Provided data
# Fenoprop
KEGG compound C14532
Also called: 2-(2,4,5-Trichlorophenoxy)propionic acid; 2,4,5-TP; Silvex

## Properties
* Formula: C9H7Cl3O3
* Exact mass: 267.9461
* Mol weight: 269.50

## Classification
* Pesticides > Obsolete pesticides > Plant growth regulators > Auxins

## Cross-references
* CAS: 93-72-1
* PubChem: 17395532
* NIKKAJI: J4.683C
MNXR135966: Phospholipase A2 (phosphatidylethanolamine, n-C14:0) (periplasm)

Reaction: phosphatidylethanolamine ditetradecanoyl + H2O = tetradecanoate + 1-Acyl-sn-glycero-3-phosphoethanolamine tetradecanoyl
Not balanced or not checked.
Compounds:
- phosphatidylethanolamine ditetradecanoyl (MNXM162700; seedM:cpd15529)
- H2O (WATER; mnx:WATER), H2O, charge 0, SMILES [H]O[H]
- tetradecanoate (MNXM314; chebi:30807), C14H27O2, charge -1, SMILES CCCCCCCCCCCCCC(=O)[O-]
- 1-Acyl-sn-glycero-3-phosphoethanolamine tetradecanoyl (MNXM6598; seedM:cpd15314)
EC numbers: 3.1.1.4 (phospholipase A2)

The same reaction in each source database:
- ModelSEED rxn09152 (Phospholipase A2 (phosphatidylethanolamine, n-C14:0) (periplasm); PLIPA2E140pp; Phospholipase A2 (phosphatidylethanolamine, n-C14:0)): H2O + phosphatidylethanolamine ditetradecanoyl = H+ + Myristic acid + 1-Acyl-sn-glycero-3-phosphoethanolamine tetradecanoyl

About this exercise
Copy each record from above exactly, and include every line.

Answer for this exercise
# Fenoprop
KEGG compound C14532
Also called: 2-(2,4,5-Trichlorophenoxy)propionic acid; 2,4,5-TP; Silvex

## Properties
* Formula: C9H7Cl3O3
* Exact mass: 267.9461
* Mol weight: 269.50

## Classification
* Pesticides > Obsolete pesticides > Plant growth regulators > Auxins

## Cross-references
* CAS: 93-72-1
* PubChem: 17395532
* NIKKAJI: J4.683C
MNXR135966: Phospholipase A2 (phosphatidylethanolamine, n-C14:0) (periplasm)

Reaction: phosphatidylethanolamine ditetradecanoyl + H2O = tetradecanoate + 1-Acyl-sn-glycero-3-phosphoethanolamine tetradecanoyl
Not balanced or not checked.
Compounds:
- phosphatidylethanolamine ditetradecanoyl (MNXM162700; seedM:cpd15529)
- H2O (WATER; mnx:WATER), H2O, charge 0, SMILES [H]O[H]
- tetradecanoate (MNXM314; chebi:30807), C14H27O2, charge -1, SMILES CCCCCCCCCCCCCC(=O)[O-]
- 1-Acyl-sn-glycero-3-phosphoethanolamine tetradecanoyl (MNXM6598; seedM:cpd15314)
EC numbers: 3.1.1.4 (phospholipase A2)

The same reaction in each source database:
- ModelSEED rxn09152 (Phospholipase A2 (phosphatidylethanolamine, n-C14:0) (periplasm); PLIPA2E140pp; Phospholipase A2 (phosphatidylethanolamine, n-C14:0)): H2O + phosphatidylethanolamine ditetradecanoyl = H+ + Myristic acid + 1-Acyl-sn-glycero-3-phosphoethanolamine tetradecanoyl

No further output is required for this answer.